Gli errori compiuti verso gli asintomatici

Ad unire le diverse fasi della pandemia è innanzitutto un errore concettuale che vediamo ancora reiterarsi: ignorare ogni strategia per neutralizzare gli asintomatici come portatori principali del virus. Proprio la sua esperienza vincente a Vò permette al professor Crisanti di affermare che :

Gli Asintomatici sono stati inizialmente ignorati, diciamo fino a tutto marzo, e poi marginalizzati come oggetti da ricercare e recintare. In questo buco nero siamo caduti e stiamo ancora oggi pagando la difficoltà di adattare i nostri strumenti di contrasto al contagio con una dinamica che appunto procede attraverso la relazione con una gamma vasta di portatori sani. Più o meno abbiamo calcolato che circa il 45 percento della massa del trasferimento del virus da un soggetto all’altro è prodotto dagli asintomatici. Questa falla va tappata se vogliamo smettere di imbarcare acqua a bordo per poi svuotarla con un secchiello. Guardiamo cosa è accaduto nei paesi dove si è combattuto meglio l’epidemia, da Singapore alla Corea del Sud alla Nuova Zelanda o Taiwan: un’azione di testing a tappeto proprio per mappare e circoscrivere i portatori inconsapevoli di Covid-19“.
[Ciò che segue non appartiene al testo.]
# ZNF623 (zinc finger protein 623)

Organism: Homo sapiens
Source: ChEA3 tissue library, ovary
Content: genes co-expressed with the factor in samples of this tissue

Co-expressed genes (300):
ZNF250, ZNF252P, XIAP, STAG2, SFT2D2, KLHL24, YIPF4, BLOC1S6, SCAI, DPY19L4, PLCG2, PTK2, ZBTB44, PHF20L1, ZNF518A, PHC3, ZBTB10, ZBTB41, GOLM2, ZNF506, REST, KRIT1, PATJ, ARMC10, KIAA1328,
PCMTD1, PCMTD2, THADA, OXR1, AHR, RPAP2, GLRX5, CLN5, ZNF7, AGO3, CARF, PEX1, PURB, RIF1, KANSL1L, MTCO1P49, ALG10B, ZNF322, PRKCI, ZNF800, AL596220.1, FAM91A1, ZNF626, RIMBP3, NRSN1,
ATM, MTCO3P39, FRK, AC093826.1, ADAMTSL3, EIF2AK2, TIA1, RICTOR, ZNF148, OPHN1, HOOK3, NOPCHAP1, RBM12B, SMAD2, ZNF124, SLC35A3, ZNF639, SLC30A6, SCAF11, MIPOL1, MFN1, MTND2P7, EXOC4, ACTR3BP2, VCPIP1,
PABPC1P12, SH3YL1, MBOAT1, MAGT1, PPP4R3B, DENND11, TMEM106B, DDX6, HAUS3, XPO1, LPP, LMBR1, BIRC6, SP3, SLC25A40, CFAP69, ZNF644, PPEF2, ZNF572, SACK1A, UBN2, HBP1, ZNF493, PLLP, TBL1XR1,
CREBRF, SLC33A1, PPM1A, ZNF33A, FAM228B, GBP4, TMEM67, ZNF708, SERP1, MTND6P25, MARCHF1, PDE12, EFR3A, ATL2, ZNF770, ZNF16, GATAD1, PCSK5, METTL2B, TMEM165, EPC1, APPL1, GTF2I, ZNF253, CCDC122,
COP1, NEFMP1, ZSCAN30, FEM1B, AVL9, RASEF, ZNF251, PHIP, L2HGDH, OSBPL10, MAB21L3, SENP7, MTCYBP15, ASTN2, CPNE3, ASB3, KCTD12, APOL4, MYLK3, NCKAP1, ZNF681, STK33, PUS7L, ZYG11B, AC007326.1,
CTD-2008O4.1, MTND2P20, FNTA, ZBTB37, GTPBP10, PCDHA4, AKAP9, ZNF26, ZNF292, KCND2, CCDC125, HLA-DQA1, ZMYM4, MOB1A, ZNF451, ZNF808, PPIP5K2, ZNF525, AFTPH, TCP11L2, STEAP2, MROH4P, HIPK3, VPS13B, SPAST,
BMPR1A, ESR1, FSIP2, AL132640.1, ERBB3, RNF152, MTND2P33, MINDY2, ZNF254, ZNF791, IGHVII-30-43, MRPL42, RSBN1L, AC090154.1, CDKL5, MTND5P23, ANKIB1, MTND2P4, TBC1D8B, WASL, AC007347.1, ZNF146, LRBA, EIF4E3, NECTIN4-AS1,
CYB5R5, OGT, C12orf76, ACAP2, MTND1P24, RP11-1217F2.18, ZNF627, MED15P7, SPTLC3, MAL2, ODF2L, RP11-124L9.2, ATF7IP, GNRHR2, PPP4R2, ZKSCAN1, AZIN1, DPPA4, ZZZ3, NDUFB1, RLIM, MPV17L, TARBP1, MTND6P2, DTX3L,
PTPN4, NHLRC2, TNFSF10, KLRD1, LYRM7, NUPR1, ATP9B, MTND3P22, UBR2, ZNF431, ZNF43, MTCO1P47, ZMYM2, TCAF2, SOD2, RPL10A, UBR5, RP11-814E24.1, OMA1, AC009977.1, ZNF704, AC144838.2, ESRP1, NIPAL2, LRRC58,
WDPCP, PUM2, PIK3CA, FNIP1, AL691477.1, MPP7, ZC3H6, FAM8A1, AOPEP, KMT2C, AC010967.1, REXO1L1P, ARHGAP5, FHIP2A, CEP68, DNAJC10, HELB, NNT, ZDHHC21, ARFGEF1, ZNF91, ZNF268, ZNF737, PEX26, THNSL1,
VPS13C, AC073657.1, RPS7, SPG11, RSBN1, FAABTP, NPM1P40, AC073072.1, CREB1, FBXL3, FAM241A, TMEM260, SPATA31E2P, HNRNPA1P54, BMPR2, DDX60, REG1CP, RCN2, WBP1LP1, MTCYBP20, XPR1, DUX4L17, INTU, LY75, MYO5C
Organism: Homo sapiens
Source: Harmonizome dataset DisGeNET Gene-Disease Associations
Set type: disease
Association: gene-disease associations curated from genetic association studies
Measurement: genetic association by data aggregation from genome-wide association and other genetic association studies

Genes (55):
AIFM1, ALDH18A1, ALDH3A2, ALS2, APOE, AR, ARSA, ARX, BCAP31, CACNA1S, CLOCK, COL4A1, CPAP, DPYD, F5, FGFR1, FXYD1, GABRA3, IGFALS, IL4, IRF2BPL, KCNJ18, KCNT1, KRAS, LDB1,
LOC105371045, MC2R, MECP2, MRAP, MTHFR, NADK2, NHLRC2, NNT, PLP1, PMP22, PNKP, PRF1, PRPS1, PYCARD, RANBP2, REM1, RPE, SCT, SLC6A3, SOD1, SOST, STAR, TBCD, TFG, TNF,
TP63, TRAPPC2L, TXNRD2, TYMS, UCP2

Set: Quadriplegia
Link: https://www.disgenet.org/browser/0/1/0/C0034372
Genes, continued:
MYO5B, CHCHD4, CD3E, PI4KB, PPA2, DPM1, IRX6, TLR6, OPA3, MSN, SIGLEC1, BDKRB1, FUS, SENP5, CCL26, TCHP, IFITM1, KLHL40, CETP, FLT4, DSG4, GJA4, SLC11A2, PTK2B, NR1D1,
ADCY8, APOH, GNB3, SPHK1, SPTAN1, UNC93B1, P4HB, APOL1, BCS1L, ITGA4, RAC1, PPBP, MICOS13, CD3D, PPP2R3A, HTRA2, RGS4, HNRNPA1, SDHAF1, SSBP1, NODAL, FST, AEBP1, CCL8, PLIN5,
STAC3, FBN2, LOC102723996, PAEP, COA3, GNLY, SIX1, CREM, MET, SAV1, SRL, KBTBD13, KCND1, P2RX7, PRORP, SORBS1, ROCK2, LEF1, TAF1A, NOX5, PSMB10, QKI, JAK3, TK2, SLC6A2,
PHACTR1, CHKB, PIK3R4, PRDX2, PRKCD, AOC3, ADAM12, APOC3, SHH, GCLC, PSME1, GSDMA, CCL19, MAP2K6, RRAGD, CLOCK, FKBP8, PDGFA, FBLN1, NOD1, RARS2, PDGFC, FOXRED1, SRY, PDGFD,
TCF7L2, IFNAR2, PLA2G7, WNT1, FMR1, ENDOG, PTGER4, NR1I2, BDKRB2, COL18A1, RXRA, GPAA1, PTPN1, NLRC4, CEBPA, CFH, CXCR5, ATP1A2, NDUFA10, ICAM3, ACADS, CLPP, GPER1, TSHR, SRSF2,
KCNAB1, DGUOK, ATP1A3, GCLM, SHOX2, MYOZ3, FLT3, A2ML1, MIPEP, TOMM40, IL4R, NDUFA3, PARS2, MTR, ITGA2, LRPPRC, RO60, FBL, GATA2, PABPC1, DNM1, KCNC4, NDUFAF4, SNRNP70, DNASE2,
CHGA, ADAMTS1, COX7B, AIF1, PFN3, TGFA, RDX, SLC25A37, ITGAV, SMPD1, EPG5, ACOX1, CEL, CFLAR, PGAM2, ENO1, AREG, CD79A, CYP2C8, NDUFB11, GDF11, MAPK9, RPS6KB2, NDUFAF2, TGM2,
ATAD3B, COL14A1, PFN4, MEFV, SPG7, CCNB1, TFPI, QRSL1, RPS6KA2, APELA, F10, ADAMTSL2, ATP1B1, TRPC4, GFER, TPTE, ALG6, ZAP70, NES, ATF5, SLC7A1, MYH9, NOTCH2, CXCR6, FUT4,
PADI4, NELFCD, LY6E, POLG2, ALDH1A2, CD5, ALPL, HNRNPU, SESN2, NCOR1, ITGAE, C4B, GNA12, CCL22, RPLP0, IL32, S100A9, HNF1A, ATP5F1D, PLAAT5, BAG2, PARK7, ICOSLG, MFAP4, STX17,
GLRX5, LGALS9C, DCHS1, ALOX15, TMEM38A, NONO, AFG3L2, TIMM21, SERPING1, IGFBP5, TOMM22, ANPEP, TIMM8A, CDKN1B, ESRRB, PNMA3, RPS6, LPIN1, KCNN1, UQCRQ, MYLK4, EEF1A1, KLHL41, FNIP1, IRF4,
EZR, B3GAT1, NFAT5, PI3, FASN, MDH2, PRKAR2B, YBX1, NEDD8, MRPS14, PPCS, WIPI1, PKNOX1, VDAC3, AMBRA1, IGFBP7, ECE2, AFP, PDLIM1, RARRES2, BGLAP, COX6A1, ARNT, TIA1, ATP5PO,
PLPP7, SRD5A3, AKT3, CAMP, TMEM126B, CADM1, FCN3, BCKDK, TOR1A, NDUFA2, CXCL16, MSRB2, MGP, TUBB, PTBP1, PTGDR, PARVB, PPP1R12A, IGF2R, CACNA1F, SLC6A4, DDIT4, LGALS9B, SAE1, ARHGAP24,
TNFSF4, HAS2, SRSF10, MAP4, REM2, IRF2, VEGFD, SERPINF2, SLC28A3, SLC25A28, COXFA4, PPP1R10, TIMM22, ACVR2B, KCNH5, UCHL1, ATG101, RPS6KA3, ORAI3, ECSIT, FGA, ADCY3, CYP19A1, CAPZB, EFNB2,
CLDN5, F11R, DHFR, PRKAA2, NDUFA1, MTG1, DDAH1, XPO1, TNFSF9, IDUA, DLL4, CACNB4, KLRK1, SHC1, SUCLG1, MRGPRD, CD247, HK2, RHOT1, EXOSC10, ACKR2, TRMT10C, ATP5ME, CERT1, OGDH,
PURB, SLC25A12, TRPA1, PVR, TXNDC9, ADCY10, DNASE1, COL4A3, TAB1, ADIPOR2, F9, F8, NDUFA13, AXIN1, ADAMTS2, CRAT, PDE1A, H2AX, ITGB6, COQ5, ADAMTS4, DECR1, MDK, IFNGR1, COL5A2,
BMP1, CASP7, MAP1LC3A, NDUFB7, BCHE, ACTG2, PRKAG1, UTS2, PPP1R12B, LTBP1, CDK9, F13A1, PFKFB3, WARS2, RBCK1, HSD17B10, REST, SPTLC1, AHSG, IFNL2, IL10RB, SLC3A1, ZNF239, SAG, LIMS2,
YTHDC1, CYP1A1, SLC40A1, ACAD8, UGT1A6, CSH2, GUSB, EARS2, NDUFAB1, SPTLC2, PPP3R1, DPM2, IL12RB1, OCLN, GBP5, ILF3, PTGIS, TNFRSF10B, CBR3, TIMM44, TUG1, SOX17, HMGCL, PLCB1, MBOAT2,
RRAD, C1QTNF9, LRP5, EDN3, SMAD5, ACAN, ISCA2, ENO2, AXL, RORC, IL18R1, TIMD4, ADAM15, FARS2, TIE1, MX2, HEY1, ACACB, HTR2B, MMACHC, FGL2, ARSL, ITGA8, FTL, NCOA4,
CTTN, C1QA, GFM1, LRP2, ADAMTS7, ADPRHL1, ACVR1, ATOX1, DNAJA1, CD70, TMPRSS4, PRKDC, CA2, RANBP2, TAMM41, ERCC6, ZC3H12A, ATP1A1, MRPS16, ABCG2, ALG10B, RMND1, SUCO, DNAJC6, PPM1K,
H4C6, SCD, FYCO1, PSMA7, C1QB, TNFRSF8, TAGLN2, GYG2, TMEM201, IL21R, C16orf82, MYH13, CAVIN2, CAB39, QDPR, APOA2, SOX3, CFC1, SKP1, SVIL, ALCAM, CUL1, HTR2C, RORA, C1S,
APOA4, ZIC3, MPDU1, SLC39A8, SFRP1, ANGPTL3, GYS2, FPR2, IGHMBP2, TGFBI, HRH1, NUP62, YWHAE, COMP, CLEC4M, CRYAA, IER3, LIAS, TLR10, APOA5, NKG7, APOBEC3C, IL23R, TARS2, LIMS3,
EGLN3, ADCY7, RARG, COL12A1, NDUFB3, SSTR2, TNFRSF14, S1PR1, RBM25, HCLS1, PAX6, ATP5MC1, CYP3A5, LY75, ITGA1, PHKA1, COMT, HTR1A, IREB2, HLA-DPA1, PTN, SYNGAP1, ATP7A, VAV1, NPHS1,
LY75-CD302, FGFR2, YWHAZ, SLC25A31, PMVK, VPREB1, AKAP12, VIP, ITK, ABLIM1, AQP2, ZEB1, IGFBP2, ATP2A3, NR1H4, ISCA1, IBA57, XPR1, IL22RA1, DUSP5, AMOTL1, ADORA1, SPTLC3, GNAS, IRAK3,
SAA4, ALOX5, GJB6, JAG2, MRPL12, PAPPA, COX7A2, TANK, LOXL2, PRG2, TNS1, RRAGC, ZBTB17, MCUR1, UBA1, SPN, RRAGA, SFRP5, GZMM, LSM2, FOXD4, LRP1, MUC1, FPGT, TRPC5,
CTSC, FERMT2, ABCB7, PPL, WAS, SP7, KLRC1, PANX1, ALPP, CD83, NDUFAF5, HBA2, LAP3, GCK, MASP2, ORM1, SIX5, KDM4A, ATP5IF1, PPID, PIKFYVE, BMPR1A, GSDME, DLG4, DUX4,
PPP2CA, HNRNPDL, GADD45B, CRH, CELF4, GOLGA2, S1PR3, HSD11B2, ANGPTL4, SLIT3, ALPG, CAMK2N2, THPO, COX8A, EEF1A2, SDHAF3, IL38, SLC25A1, ACSL6, KCNJ13, METTL14, CCN5, DKK3, CALCRL, C5AR1,
CDK6, KDM1A, CDKN3, TRPM3, MANF, NFU1, CALCR, TIMM29, EGR2, UQCRB, PRDX5, UVRAG, SREBF2, DUSP12, SRSF3, GP6, DGAT1, DSPP, IL6ST, CACNG1, CAND2, PER2, IL10RA, PABPN1, RAPSN,
SLC6A8, PDE2A, CASP6, SAA2-SAA4, PDPN, PTGDS, GNPTAB, TYRP1, CXCL3, GJA3, ACR, SLAMF1, CHCHD3, MAML1, HSF4, ACKR1, WRN, NFKBIL1, ALKBH5, SMPD2, STIM2, FBXL22, LRRK2, ULK2, HVCN1,
HBD, EIF2AK4, CYC1, HNRNPA2B1, NR0B2, ATG4B, VAMP8, FAM107B, GADD45A, UPF1, KCNK4, ICMT, CITED2, NMRK1, SNAP29, HCCS, WFS1, CD200, ALPI, CD59, EPS15, PRDX1, TRIM67, BAK1, CDH13,
KCNK9, GDNF, CCR9, C5, KCNA7, HLA-G, EHD3, JUND, ALDOA, LYN, ICAM2, AOX1, RPL13A, PRELP, IFIT2, DAAM1, NFKB2, SLC39A14, TNFAIP6, ATG10, PTAFR, RXFP1, FOXO4, TWIST1, MITF,
SLC7A11, ATP5PD, ETHE1, CTSK, CAPNS1, CRY1, MSR1, INF2, ACLY, CSNK2A2, C1R, PDE3B, FBLN5, APEX1, G3BP1, RNASEH2A, CHRNA1, LOC102723407, EIF1AY, YTHDF3, NPC1, PRRX1, COX20, ARAF, PPP1R13L,
TNXB, HSF1, CACNA2D3, LGALS1, PLEKHM1, PRKCZ, SLC2A3, IGFBP1, ETS2, RBM15, SERPINH1, TUBB2A, ACSL3, MRPS7, TPI1, PMM2, FOXP1, FSTL3, SENP1, NKX2-6, YTHDF2, CD1C, ST3GAL4, SOCS2, ZUP1,
NDUFB6, MDM4, DLAT, BMP6, ZFYVE1, NHLRC1, CSK, AASDH, NF2, CASP4, NUCLEOLIN, IFITM2, SLC9A3, LPA, TCF4, PRKAB2, PRKAB1, SOX5, SELENOS, KCNJ15, UGCG, GRN, COX18, PML, VSIR,
KCNA6, GP1BA, GSTM1, PCSK6, GAD2, FSCN1, GYPC, FOXA2, CDK5, C10orf71, GREM2, MLST8, BST2, IFI16, GFPT1, CIITA, LRG1, CDKN2B, SRSF6, SLC2A2, ACSS1, BBOX1, TBC1D4, RAP2B, GC,
LYZ, IL1RAP, WNT8A, AHNAK, FGB, UBE3A, STK3, GRK3, LOC112694756, SFRP4, RGS16, DHX36, ATP1A4, TYR, CKAP4, UCN2, TACR1, DHFR2, PSMD5, MRPS34, DLD, P4HA1, PRMT1, CDIP1, BTNL2,
TMEM150A, TICAM1, DLK1, PRKAA1, HACD1, FOXC1, H2BC15, TREM1, IQGAP1, THBS3, PCNT, SUZ12, MYB, FKBP6, ARL2, SRRT, RRM2B, PLSCR4, MTSS1, NUB1, LPCAT3, ITCH, MRLN, CRLS1, TANGO2,
CSRP1, TFAP2A, COL11A1, CHEK1, ROS1, COL2A1, ENPP1, PDPK1, ATP5PB, H4C7, FRMD4B, PC, PREP, LOXL1, SCNN1A, NEK7, EYA1, WTAP, PAK1, RGS5, KLF6, RGS10, MPV17, AZU1, MAP2K4,
TERF1, HIPK3, SYP, PCSK1, CHI3L1, NPHS2, RGS12, CLEC7A, NTRK2, KLF13, CLDN1, BTRC, PCBP1, ATP5MG, CTNNA2, RBX1, MIXL1, CD48, HIPK2, TRPM6, POPDC3, CLCN3, LIMD1, ARF3, CHEK2,
GDF1, CMKLR1, DKK2, UGT1A4, SMOC2, OTOF, CYP1B1, XCL1, WTIP, GNAI2, PCSK5, ADCY4, NOTCH4, RGS19, FOXH1, MMP10, KDM6A, CLTA, MEOX2, RGS8, PRSS2, CRIP2, TGFBR3, CXCR1, CALD1,
IGF2BP2, MSS51, PLAUR, SCARA5, FDX2, EHMT2, BLOC1S1, NDUFA8, RNH1, C3AR1, TSLP, SNTB1, DYRK1A, ST13, EDA, RGS1, RNASEH2B, SNAI2, ACVRL1, CEACAM1, FKBP5, MARCHF5, CCN4, NCR1, RCE1,
GTPBP4, PARVG, CNR1, ZNF593, GLRX2, PRKAR1A, CYLD, EEA1, MTFMT, PCM1, MAP4K4, IL2RG, MID1, AMBP, NDUFV3, SECISBP2, SLC44A4, HJV, SARM1, WWTR1, DOT1L, ALAS2, SKP2, PLIN2, DSTN,
ITGA3, PDP1, CASP2, ATP2B2, SEMA4A, PCLAF, PA2G4, SUMO4, CYP51A1, BAG5, MYL6B, POMK, POLR2A, SPRY3, ATP5PF, CHIC2, NUP93, MPZL1, PTCD3, MFAP5, MIB1, CNOT3, RGS21, SMPX, RMDN3,
PTBP3, PMPCA, ERAS, ATF2, KDM3A, ENAH, AKT1S1, COL4A4, NFIL3, DVL1, GINS3, CAMTA2, TMEM126A, ORM2, SLC2A10, MTERF1, DSG3, PSMB5, HLA-DMB, SLC6A20, PPIB, SMTN, EFNA3, P4HA2, TNFRSF13C,
ID1, DDX3Y, CA10, SLC22A17, PTHLH, RBM8A, TET1, AAK1, SH2B3, GNAL, PNPT1, MPST, PCOLCE, HPGDS, ZNF148, PROCR, TYRO3, TNFSF18, COLQ, PLK1, TTL, ADCY1, HNRNPD, IFI44, AIFM2,
PDE9A, MSX1, IFNGR2, RTL10, ATP7B, WWP2, FBXW7, SDHAF2, SLC12A1, CYP4F2, SARS2, LEFTY2, UBE2S, P2RY1, YTHDF1, CEACAM5, FCER1G, CR2, FCGRT, MYBPH, SGCE, USP18, PGK2, NLRP12, GJD3,
GATM, LITAF, CSH1, FPR1, XRCC6, NUP188, APOO, GPNMB, CA3, WNT3, BIRC2, NAA15, TNFRSF17, SLC35A2, ITGB5, FOSB, PLCE1, DIO3, EPB41, CNTNAP2, ECI1, SPTBN1, LGALS3BP, KCNC3, FCN1,
NDUFB9, S100A6, PROX1, DUSP4, ZNF80, ACAT1, TPCN2, COX16, MATR3, AIFM1, HDAC11, MSRB1, TP53INP1, UGT1A7, CEP85L, OXA1L, CKAP2, KLHL26, MPPE1, MAP3K11, CNTF, STAB1, JMJD4, AK1, DHODH,
RBMY1A1, OSMR, GSTK1, CLIC2, DDAH2, PLCG1, MLH1, TEFM, GHRH, RAB4A, HDAC8, ZFP36, IL23A, STRADA, GPI, FECH, KRT8, DNAJA3, SORT1, PTPMT1, CTSA, HPX, BPIFB4, UBC, RHOB,
PPRC1, PVALB, TAX1BP1, MCOLN1, KCNIP1, SLC25A42, EIF4A2, WNT4, EFNA5, EIF4A1, ITGA6, NUMBL, IAPP, TP63, HSPBP1, HEG1, CRIP3, CNOT1, RACK1, CHCHD10, RGS13, BLK, MTIF2, MGME1, STC1,
PAM16, CA6, TMPRSS11D, IL12RB2, MUL1, AOPEP, DACT1, ACVR2A, RBP4, HBA1, BCAR1, HRH2, RGS11, GH1, NPAS2, FSD2, COX19, STEAP3, ORAI2, NR1H3, RUBCN, RGS7, KBTBD7, XCR1, CD180,
PLA2G10, S100A8, LUC7L3, BBC3, SLC6A19, PGR, SLC16A1, LIFR, DAB2, COX6C, IFI27, CLEC11A, HES3, FSIP1, LBP, CHIT1, NDUFA11, LILRB2, DEPTOR, PDP2, CCL13, CA4, E2F2, PTS, WWP1,
IL3RA, RGS18, UBD, MYO7A, DAPK3, EDN2, GHR, SLC25A24, ARF6, FOXM1, ANXA4, FLOT1, NR4A2, CCL1, SLC6A3, MYOC, RPSA, UGT1A10, ZNF77, DST, COL21A1, KRT18, MAP2K7, EGFL7, DLL1,
PAMR1, ALG12, UNC45A, ESCO2, VHL, NGFR, SFXN1, PCDHA9, ARF1, ADORA2B, GBP1, MARS2, PERM1, TUBA4A, TEAD4, ATXN10, EFEMP2, SLC30A8, KCNJ9, EEF2K, ACSL5, BCL2L13, NID1, AGFG1, LIPC,
ACOT1, NFIX, RPS4Y1, IGF2BP1, ZNF569, TRIB3, SERPINF1, ADK, MICU3, NEFL, G6PC2, FGFR4, NCOR2, ADAMTS9, SERAC1, PDK2, SUCNR1, HMGA2, MC4R, PLCG2, NSUN2, UGT1A8, PPM1A, C1QC, ABHD5,
TIMM9, IFIT5, VLDLR, PTCD1, SMURF2, PDE4DIP, GYPA, CYP27A1, NUP160, EMCN, NDRG4, ACOT2, PDE4B, ITGB7, KCNA10, PDHB, HNRNPK, TRAF2, SPHK2, GTPBP1, CEP290, ALG1, PROS1, SLC3A2, RNASEH1,
TNFSF8, B4GALNT2, CD3G, NDUFB2, TOR1B, KDM6B, CYB5R3, IDH3A, DUSP6, PHOX2B, ADAM9, COQ3, ZNF44, ALDH18A1, PLXND1, WNT5B, TUBB6, LAMC1, NARS2, CLEC6A, ADRA2A, PTPN22, CD244, TP53BP1, DAPK2,
GH2, MED30, EIF5B, TREM2, ESM1, IARS1, RRM2, TNRC6A, DBT, TCF7, ATP2B1, DNAL1, H2BC5, WNT2, MTIF3, BCAP31, CBL, KLRG1, VAPB, DGAT2, HLA-E, DIO2, FGFR3, NEU1, KDM5A,
PGAM1, BATF, KLRD1, COL17A1, SYNPO, ZNF629, CLIC5, ATP6V0A2, CRYZ, LYRM7, TRIT1, DYNC1I2, ERF, CCL4L2, ADAM7, CD22, CENPF, ZNF763, UGT1A1, QSOX1, NRXN1, SLC25A46, PACS2, ZNF436, RARA,
PRCP, SIKE1, SLIRP, GAS6, PSMD4, SPECC1, DPEP2, PDIA3, TMBIM6, HSPA1L, DKK4, TRAPPC11, RAMP2, PPP1R9B, MSH6, ITGA9, LRP4, SGPL1, ANKZF1, LRRC14B, CCNB2, EXO1, HAPLN1, FOXC2, H2BC4,
SFTPD, KREMEN1, MSH2, CD24, XYLT1, PMPCB, GLI1, RNASEH2C, MAML3, BECN2, MAP3K12, UBE2K, FDX1, ZPR1, AFDN, ZNF501, CNTLN, SMG6, USH2A, TMEM87B, FOLR2, TNFSF14, IRAK2, SLIT1, KANSL1,
ISG20, CDA, E2F6, QARS1, SLC18A2, ACSS2, ALAS1, SMDT1, PTGER3, H1-0, CLEC4G, MCAM, HLA-DMA, GJB1, EEFSEC, SOX1, KLK1, SLC27A6, NDUFAF6, CREB5, AXIN2, P2RY2, CAVIN3, CCNA1, TYMP,
HMGCS1, CACTIN, ACKR3, COL15A1, GFPT2, DPYD, EDEM1, ZEB2, SLC12A2, YBX3, HUWE1, DEPDC5, RASD1, PDK1, IL2RB, TYMS, PITRM1, SNAP25, FABP1, SHBG, MACF1, PRKCH, POMGNT2, TTC19, ECH1,
ESCO1, CD82, ANGPTL2, NDUFB5, TIMMDC1, SAMM50, WASL, NDUFB10, RGS17, MED23, G6PC3, SENP8, GRIA1, RAB27A, PDHX, SLC31A1, EPCAM, CLEC4E, NPL, PGAM4, PTGES, CDH11, KLHL3, SEMA7A, CYP17A1,
ATPAF1, S1PR2, SLC22A2, FCN2, GNAO1, RAB1A, NEURL1, FGG, USP30, CLIP1, SLC52A2, AQP1, PIEZO2, KMT2D, PALM2AKAP2, XRCC5, AGO1, GPD1, PYDC1, MSX2, USP9Y, RGS20, GTF2I, YWHAG, NDC1,
RRAS2, C9orf72, ASPG, PI16, HSH2D, LARGE1, AJUBA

Per riuscire a tappare la falla non ci vuole una bacchetta magica ma una politica che investa il territorio e mobiliti collaborazioni e persuasioni sociali. A cominciare dalla convinzione che si tratta di un fenomeno che si prolungherà nel tempo , oltre ogni emergenza.

Questo è il nodo che ci pare del tutto esorcizzato: i vaccini sono un potentissimo motore, ma il volante per guidare il convoglio rimane la capacità di estendere sul territorio, in una logica di welfare della sicurezza e non certo di controllo poliziesco, una griglia permanete di testing che isoli rapidamente ogni ulteriore soggetto positivo, soffocandone la contagiosità. La Speranza ha due bellissimi figli: lo sdegno e il coraggio. Il primo per riconoscere la realtà delle cose, il secondo per cambiarle. Lo diceva sant’Agostino, forse il più complesso e valente degli antesignani delle figure di tecnico che affianca un decisore, in questo caso il supremo decisore. Nella sua opera intellettuale, densa e sempre intessuta di saperi complessi, Sant’Agostino aggiungeva una passione umana che lo rendeva  vicino ad ogni suo interlocutore, anche il più umile. Forse era questa passione che gli permise di integrare lo sdegno, che non manca quasi mai negli sguardi alteri di esperti e sapienti dinanzi agli orrori terreni, con il coraggio per compromettersi nelle cose umane, per cambiare la realtà che fa orrore.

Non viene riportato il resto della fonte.